511.004/3–950

Memorandum by the Assistant Secretary of State for Public Affairs (Barrett) to the Secretary of State

secret

Subject: Your Remarks to the President today on taking the Propaganda Offensive.1

After much staff consultation including a session until late last evening, I find further work is required to coordinate the multiple interests of key people here and elsewhere on the several elements in our tentative proposals for taking the propaganda offensive which you discussed with the President on Monday.2 We suggest you tell the President that this proposal is being followed up vigorously; that you will soon be able to send him at Key West concrete and definite plans and a proposed announcement for carrying out the proposals; that you hope he will find it possible to decide on such plans even before his return to the White House.

We are completing the following steps:

1.
Speeding up the present program for throwing additional transmitting equipment into the effort to overcome Soviet jamming. I have approved plans this week for sending a special technical negotiator to Europe to find the most rapid means for getting authorized facilities for expansion of our international broadcasting into operation, and to explore possibilities of getting immediate use of additional transmitters under lease from the governments of France and Monaco.
2.
Development of a staff paper proposing the means of establishing sufficiently high priorities for intelligence and research measures in support of the Voice of America by the various Government agencies [Page 276] concerned.3 We propose that the President request the National Security Council to give urgent consideration to the problem of technical and intelligence support for guidance on ways to strengthen the Voice of America, through NSC creation of an Ad Hoc Committee especially constituted to make such a rapid review.
3.
Preparation of an announcement by the President that he has determined to step up every means of getting understanding of our peaceful purposes through the Iron Curtain.
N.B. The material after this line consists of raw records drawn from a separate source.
A KEGG organism pathway
Organism: Mycolicibacterium vaccae (Prokaryotes > Bacteria > Actinomycetota > Mycolicibacterium)

Genes
  MYVA_4738: short-chain dehydrogenase [K00076; EC 1.1.1.159]
  MYVA_4790: oxidoreductase [K00076; EC 1.1.1.159]
  MYVA_0257: AMP-dependent synthetase [K15868; EC 6.2.1.7]

Name of this pathway: Secondary bile acid biosynthesis - Mycolicibacterium vaccae
KEGG pathway mvq00121
Class: Metabolism > Lipid metabolism
Bordetella parapertussis H101
=============================

Carbohydrate-active enzymes of this genome, by CAZy family (locus or protein name [GenBank protein]).
Taxonomy ID: 519
Lineage: cellular organisms; Bacteria; Pseudomonadati; Pseudomonadota; Betaproteobacteria; Burkholderiales; Alcaligenaceae; Bordetella
Glycoside Hydrolases (GH) in 15 proteins; GlycosylTransferases (GT) in 39 proteins; Carbohydrate Esterases (CE) in 3 proteins; Carbohydrate-Binding Modules (CBM) in 5 proteins

GH3 (1): FYA50_09000 (NagZ) [QGE69797.1]
GH23 (2): FYA50_05890 [QGE69257.1]; FYA50_01045 [QGE68389.1]
GH23+CBM50+CBM50 (1): FYA50_19560 [QGE71676.1]
GH31 (1): FYA50_18960 [QGE71572.1]
GH73 (1): FYA50_07615 (FlgJ) [QGE69557.1]
GH77 (1): FYA50_14795 (MalQ) [QGE70812.1]
GH102 (1): FYA50_21130 [QGE71966.1]
GH103 (2): FYA50_15875 (MltB) [QGE71001.1]; FYA50_16170 [QGE71052.1]
GHnc (3): FYA50_12230 [QGE70378.1]; FYA50_20580 [QGE71866.1]; FYA50_07940 (MltG) [QGE69615.1]
GT1 (1): FYA50_02465 [QGE68653.1]
GT2 (5): FYA50_08705 [QGE69749.1]; FYA50_11825 (PgaC) [QGE70309.1]; FYA50_19495 [QGE71664.1]; FYA50_15130 [QGE70872.1]; FYA50_18290 [QGE71450.1]
GT4 (16): FYA50_00785 [QGE68341.1]; FYA50_08725 [QGE69753.1]; FYA50_04065 [QGE68935.1]; FYA50_01110 [QGE68402.1]; FYA50_00750 [QGE72226.1]; FYA50_04055 [QGE68933.1]; FYA50_00705 [QGE68327.1]; FYA50_15110 [QGE70868.1]; FYA50_21500 [QGE72034.1]; FYA50_04060 [QGE68934.1]; FYA50_08710 [QGE69750.1]; FYA50_08695 [QGE69747.1]; FYA50_00465 [QGE68281.1]; FYA50_01005 [QGE68382.1]; FYA50_04045 [QGE68931.1]; FYA50_00770 [QGE68338.1]
GT5 (1): FYA50_14755 (GlgA) [QGE70810.1]
GT9 (2): FYA50_00810 (WaaC) [QGE68346.1]; FYA50_08740 [QGE69756.1]
GT19 (1): FYA50_07850 (LpxB) [QGE69600.1]
GT28 (1): FYA50_19090 (MurG) [QGE71597.1]
GT30 (1): FYA50_00815 [QGE68347.1]
GT51 (4): FYA50_00380 [QGE68265.1]; FYA50_13165 (PbpC) [QGE70544.1]; FYA50_20010 (MtgA) [QGE71759.1]; FYA50_08310 [QGE69677.1]
GT104 (1): FYA50_12210 (EarP) [QGE70374.1]
GT119 (2): FYA50_19095 (FtsW) [QGE71598.1]; FYA50_20645 (RodA) [QGE71878.1]
GT121 (1): FYA50_17670 [QGE71333.1]
GTnc (3): FYA50_00745 [QGE68334.1]; FYA50_00680 [QGE68322.1]; FYA50_17675 [QGE71334.1]
CE4 (1): FYA50_03515 [QGE68837.1]
CE4+GH153 (1): FYA50_11830 (PgaB) [QGE70310.1]
CE11 (1): FYA50_19060 [QGE71591.1]
CBM48+GH13 (1): FYA50_14770 (GlgB) [QGE70811.1]
CBM50 (3): FYA50_15560 [QGE70943.1]; FYA50_02575 (LysM) [QGE68670.1]; FYA50_00115 [QGE68214.1]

The announcement would include reference to the accelerated program for expansion of Voice of America facilities; to the request to agencies of the Executive Branch to give high priority to study of the technical means for conveying ideas through the Iron Curtain; and to a request by the President to General Sarnoff to head a distinguished group of private citizens to perform as rapidly as possible a technical advisory job on the findings and proposals arising from the study requested by the President from the agencies of the Executive Branch. (This last will have to be handled carefully to avoid offending the existing committee headed by Mark Ethridge.4)

With respect to the tentative suggestion I made for coordinating with the BBC and other free nation facilities for reaching Iron Curtain areas on a bold new propaganda offensive, perhaps styled “The Voice of Freedom”, I find political objections and will have to explore this further with the political officers and Dean Rusk, before making final recommendations.

[Edward W. Barrett]
  1. The proposed American propaganda offensive was one of the subjects discussed by the Secretary of State with President Truman at their meeting on foreign policy problems on March 9. According to the Secretary’s brief memorandum of conversation of March 9, not printed, he reported to the President along the lines set forth in the memorandum printed here and promised to have recommendations for the President shortly after his arrival in Key West (Secretary’s Memoranda, Lot 53 D 444, Secretary’s Memoranda—March 1950). The President vacationed briefly in Key West, Florida, in mid-March 1950. In a memorandum of April 3 to President Truman, not printed, Secretary Acheson forwarded a memorandum prepared by Assistant Secretary of State Barrett out-lining a series of practical steps to implement the ideas discussed with the President on March 9 to strengthen the Voice of America and the total information efforts abroad. The Barrett memorandum has not been found in Department of State files (511.004/4–350).
  2. March 6; see footnote 1, supra.
  3. See document UM D–87, March 22, p. 279.
  4. In his memorandum of April 3 to President Truman (see footnote 1, above) Secretary Acheson explained that the Department of State had consulted with Mark F. Ethridge, publisher of the Louisville Courier-Journal and the Louisville Times and Chairman of the United States Advisory Commission on Information, regarding the Sarnoff proposal (see the memorandum of March 1 from the President to Secretary Acheson, p. 271). Ethridge agreed that such a new committee should be set up as an advisory body to work with and advise the Government’s technical staff group under the National Security Council. The list of names for the proposed committee and a draft statement by the President, both transmitted to the President as attachments to the April 3 memorandum, have not been found in Department of State files.